Maybe there was more, much more than French that God wanted me to learn
before I made it to the mission field.
The days, weeks, months, and years of suffering through inscrutable
grammar, confounding syntax, and physically impossible pronunciation may also
have been the means to another end, or two.
My experience with learning a new language
may be very similar to our waiting upon our peripatetic crate of supplies. The much-needed box filled with tools,
utensils, equipment, clothing and furnishings has been forever arriving, but
never really here. I have been forced to
repair everything including furniture, plumbing, electrical devices, laptops,
doors, and even our truck with little more than my Victorinox pocket tool and a
few simple hand tools and at times even a stone as a hammer..
I have had to improvise and make do with
what I had on hand. I had to learn to do much more than I thought I could with
much less than I thought that I needed.
I have had to learn to use what I have to the greatest possible
utility. It has been much like that with
my French language skills. My vocabulary
toolbox is still very light and relatively empty. Lacking the size and depth of vocabulary, I
have been forced to combine and arrange my poverty of words to express thoughts
and subjects that normally demand more a specific and specialized
vocabulary.
Much like using a tool for a purpose for
which it was not intended, an increased reliance on imagination rather than
competency has been a means to an end in both repairing things and expressing
myself in a still-foreign language. I
have learned that it is not so much the breadth of the tool collection or the
depth of one’s vocabulary, but how one
uses the resources at one’s disposal that determines how close we come to
reaching our objectives—fixing a toaster or successfully expressing an idea.
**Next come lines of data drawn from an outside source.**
TNFRSF25: pathway-derived functional interactions
Reactome functional interaction network. Organism: Homo sapiens.

- TNFRSF25 is functionally linked, without direction, to [same complex, shared input] TNFSF15.
- PTTG1: ExTRI2, TRRUST, TFactS, NTNU Curated, DoRothEA_A (4 up, 11 down); PMID 12355087, 15016801, 12403781, 22704958, 17045763, 32824814, 36059148, 15242522 and 1 more
- MIR1915: ExTRI2; PMID 28450532
- TP53BP1 (tumor protein p53 binding protein 1): ExTRI2, TFactS (2 up, 3 down); PMID 11013253, 28188027, 15492236, 11877378, 18840612, 35872082, 37888778, 17039268
- CPA4: ExTRI2; PMID 33746592
- EIF4E: ExTRI2, GEREDB (0 up, 7 down); PMID 16112647, 16982703, 24874742, 24413150, 32981220
- IL4: GEREDB, NTNU Curated; PMID 8877730
- IL10 (interleukin 10): ExTRI2 (1 up, 2 down); PMID 30628717, 16391798, 34349241
- GTSE1: ExTRI2 (1 up, 4 down); PMID 17361486, 11313928, 22548738, 37653815, 35912542, 30961661
- IPO7 (importin 7): ExTRI2, TRRUST (0 up, 2 down); PMID 22284678
- TGFB1: ExTRI2, GEREDB, DoRothEA_A (11 up, 10 down); PMID 8119773, 14761612, 12732139, 32124130, 11994274, 22374402, 15750621, 33754057 and 16 more
- PRRX1: ExTRI2; PMID 35530319, 28677793, 37107301
- HDAC6: ExTRI2; PMID 30379969, 28737768
- SLC17A9: ExTRI2; PMID 31799885
- MYT1L: ExTRI2; PMID 31522595
- PRKCA: ExTRI2, GEREDB (0 up, 5 down); PMID 15563462, 37466160
- CALCOCO2: ExTRI2; PMID 29352272
- DNMT1: ExTRI2, TRRUST, TFactS, NTNU Curated, DoRothEA_A (5 up, 34 down); PMID 20570896, 21478913, 18555750, 14583449, 18038118, 35589688, 34440131, 15547111 and 19 more
- VRK1: ExTRI2, GEREDB (1 up, 15 down); PMID 17689819, 16782868, 18612383, 21386980
- LARP1: ExTRI2; PMID 33335292
- NOS3: ExTRI2, NTNU Curated (0 up, 7 down); PMID 20947822, 10608825, 28727928, 24096875, 23376231, 28365567, 17916362, 30790589
- KRT14: ExTRI2, NTNU Curated (3 up, 13 down); PMID 22911849, 22577164
- NFIX: ExTRI2; PMID 16264274
- BCL3: ExTRI2, TRRUST, TFactS, DoRothEA_A (0 up, 5 down); PMID 12808109
- SELE: ExTRI2 (0 up, 2 down); PMID 12110930
- OPTN: ExTRI2; PMID 29352272
- PEX14: ExTRI2; PMID 35975690
- PKD1: ExTRI2, NTNU Curated (0 up, 15 down); PMID 16931520, 20388565, 20923779, 32145315, 26018553, 18922886, 32724471
- FAM3B: ExTRI2; PMID 23246487, 24256616
- CDK4: ExTRI2, TRRUST, GEREDB (4 up, 23 down); PMID 17530187, 7851794, 19771278, 17196522, 19027820, 31905647, 26244501, 8833883 and 20 more
- HERC5: ExTRI2 (0 up, 2 down); PMID 10581175
- ASCL1: ExTRI2; PMID 33554224
- TOP2A (DNA topoisomerase II alpha): ExTRI2 (12 up, 20 down); PMID 8948636, 12001123, 28393224, 8972219, 11205246, 11313928, 12527807, 10764786 and 14 more
- ACAN: ExTRI2; PMID 32705171
- ZEB2: ExTRI2 (0 up, 8 down); PMID 29666469, 32965165, 21518799, 23404342, 26995143, 23911686, 27329742
- PTN: ExTRI2; PMID 20554748
- PLK1: ExTRI2, TRRUST, TFactS, GEREDB, NTNU Curated, DoRothEA_A (4 up, 53 down); PMID 24076372, 15016801, 19713933, 16369493, 17981789, 20962589, 22184120, 22405092 and 27 more
- ARG1 (arginase 1): ExTRI2 (0 up, 2 down); PMID 30842655, 35906392
- MCM5: ExTRI2, NTNU Curated (0 up, 2 down); PMID 17210690, 35716648
- KRT10 (keratin 10): ExTRI2, GEREDB (0 up, 3 down); PMID 7686043, 26202967
- FOS: ExTRI2, GOA, GEREDB, NTNU Curated, DoRothEA_A (13 up, 21 down); PMID 1946467, 10529369, 8649776, 8604347, 1508692, 17174366, 12173040, 8668332 and 14 more
- MAPKAPK2: ExTRI2; PMID 33075425, 24296859, 32168910
- MIR520G (microRNA 520g): ExTRI2 (0 up, 2 down); PMID 25616665, 34135394
- ABCA4: ExTRI2; PMID 24913304
- HNRNPA2B1: ExTRI2 (1 up, 2 down); PMID 19634013, 35045837
- CARM1: ExTRI2, TRRUST (0 up, 3 down); PMID 20462455, 29575726
- RBBP6: ExTRI2; PMID 21676486
- ZDHHC5: ExTRI2, SIGNOR (2 up, 1 down); PMID 28775165
- PPARGC1A: ExTRI2, TRRUST, NTNU Curated (8 up, 8 down); PMID 19139068, 22861165, 29463573, 32974127, 21307849, 33268822, 26578713, 32377739 and 8 more
- RPL3: ExTRI2; PMID 27385096
- CCNE2: ExTRI2 (1 up, 3 down); PMID 27611480, 29902451, 33455094, 31638225, 20466628, 21636549, 28253714
- MLF2: ExTRI2; PMID 37438558
- DNAH8: ExTRI2 (1 up, 1 down); PMID 35652230, 10764786, 23678008
- MIR502: ExTRI2; PMID 22580605
- ERP29: ExTRI2 (0 up, 2 down); PMID 28534505
- ITGB8: ExTRI2 (1 up, 2 down); PMID 32175330
- RNF31: ExTRI2; PMID 36581998
- CDK19: ExTRI2; PMID 26452386
- PPARGC1B: ExTRI2 (1 up, 2 down); PMID 21307849, 26578713, 20693263
- FBLN2: ExTRI2, DoRothEA_A (1 up, 1 down); PMID 24694902
- CXCR5: ExTRI2 (4 up, 4 down); PMID 29107083, 28783539, 25786345
- PLAC1 (placenta associated 1): ExTRI2, NTNU Curated (3 up, 6 down); PMID 23999628, 34577642, 28339050, 28375929
- PON2 (paraoxonase 2): ExTRI2; PMID 28803777
- TERT: ExTRI2, TRRUST, TFactS, NTNU Curated, DoRothEA_A (2 up, 19 down); PMID 10778946, 18754863, 15262117, 15371422, 15734740, 16234237, 15608686, 11064449 and 9 more
- PER2: ExTRI2, NTNU Curated; PMID 24051492, 30480104
- ZEB1: ExTRI2 (6 up, 13 down); PMID 21518799, 22847613, 31040785, 32028978, 19194497, 30968154, 31354222, 28631571 and 10 more
- ITGB3 (integrin subunit beta 3): ExTRI2; PMID 25257729
- PLEK: ExTRI2 (1 up, 1 down); PMID 36813920, 26578795
- EPCAM (epithelial cell adhesion molecule): ExTRI2, HTRI, TFactS, NTNU Curated, DoRothEA_A (0 up, 8 down); PMID 19141643, 12642870, 32015093, 35150083
- MYO10 (myosin X): ExTRI2 (0 up, 3 down); PMID 24487586
- SLC5A1: ExTRI2; PMID 34774990
- IVL (involucrin): ExTRI2 (1 up, 1 down); PMID 17310850, 7686043
- TFAP2A: ExTRI2 (2 up, 1 down); PMID 16636674, 25050743
- ULK1: ExTRI2 (4 up, 3 down); PMID 21475306, 25429619, 26870270, 32804155, 23592174
- REV3L (REV3 like, DNA directed polymerase zeta catalytic subunit): ExTRI2, HTRI (1 up, 1 down); PMID 16980608, 16731756, 22028621
- PRL: ExTRI2, GEREDB (0 up, 4 down); PMID 16227626, 9806359
- APOBEC3B: ExTRI2 (0 up, 12 down); PMID 28977491, 28232385, 33323971, 33141854, 25538195, 28535155
- CCND3: ExTRI2, HTRI, GEREDB (0 up, 3 down); PMID 19861536, 17530187, 19095450
- PDGFRB: ExTRI2, HTRI, TRRUST, NTNU Curated, DoRothEA_A (4 up, 6 down); PMID 18697203, 32634060, 36843983, 31399545, 19952113
- BDP1: ExTRI2; PMID 12734418
- MSN: ExTRI2; PMID 28933253
- PLAT: ExTRI2, GEREDB (0 up, 3 down); PMID 7479001, 12820330
- KAT2B: ExTRI2, HTRI, DoRothEA_A (6 up, 1 down); PMID 15153330, 37636042
- ICMT (isoprenylcysteine carboxyl methyltransferase): ExTRI2 (0 up, 5 down); PMID 30655292, 33224889
- KLF5: ExTRI2 (2 up, 2 down); PMID 28799539, 32985124, 32965165
- MAPK1 (mitogen-activated protein kinase 1): ExTRI2 (9 up, 11 down); PMID 32492656, 18448277, 23814485, 17208232, 32806555, 30723502, 15150542, 25520869 and 8 more
- MTA1: ExTRI2, NTNU Curated (1 up, 7 down); PMID 22286760, 23552838
- UBA7: ExTRI2 (2 up, 1 down); PMID 27545325, 35721293
- FOSL2: ExTRI2; PMID 37370246
- ACTA2: ExTRI2, DoRothEA_A; PMID 22548738, 34593902
- RPLP1: ExTRI2 (0 up, 3 down); PMID 19233166, 10566557
- RASSF1: ExTRI2, HTRI, TRRUST, NTNU Curated, DoRothEA_A (3 up, 8 down); PMID 21364923, 23779024, 23038753, 30226276, 25628919
- CHST11: ExTRI2; PMID 36062845
- RHOA: ExTRI2, TFactS, DoRothEA_A (1 up, 4 down); PMID 32105405, 17310253, 25713322, 31799197
- MAP4: ExTRI2, TRRUST, TFactS, GEREDB, DoRothEA_A (3 up, 12 down); PMID 19411072, 10446979, 10521394, 18528466, 14527689, 12006519, 8956998, 17361486 and 1 more
- CEP55: ExTRI2, NTNU Curated (0 up, 4 down); PMID 22184120
- RAD54B: ExTRI2 (0 up, 2 down); PMID 25384516, 26046797
- OXCT1: ExTRI2; PMID 36031388
- GDF10: ExTRI2 (0 up, 2 down); PMID 28622297
- NPAS2: ExTRI2 (1 up, 1 down); PMID 37406788
- FSCN1: ExTRI2 (1 up, 6 down); PMID 26362504, 35900488
- DLL4: ExTRI2 (1 up, 1 down); PMID 27542210, 19228774, 33145353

There is still the rub that this works in
but one direction when it comes to language.
I may devise linguistic work-arounds by using the few primary colors of
my limited vocabulary to mix more complex hues and shades, but this skill is of
little to no use when the flow in in the other direction.
I cannot comprehend words and terms that I
do not know. The time required to
extract meaning by contextualizing unknown words is too great when listening to
someone speaking. Words are lost in the
interim while searching mental registers for possible meanings to an
unrecognized word.
Comprehension is the other half of the
equation. There a few if any
work-arounds to simply understanding the spoken word if the word is
unknown. A limited vocabulary is more
constraining when receiving a message than when sending. So two lessons attended my comprehension:
first, endurance does indeed produce character (or some degree of language
skill) and second, while there may be work-arounds and interim solutions, they
are only transitional. In the end only
continued hard work and perseverance will accomplish the objective. So as suffering produces endurance and
endurance produces character and character produces hope, there is hope that
one day I will reach my objective to speak good French well and that I will
have learned a lesson or two in suffering through learning a new language.
In that day when I finally am able to speak
and understand French adequate to the task it will be much like the day when I
finally experience the joy of opening our wandering crate of tools designed for
the task and need not hobble about making do with a limited inventory of either
words or hand tools. When learning a
language or repairing something there are times when “good enough” isn’t.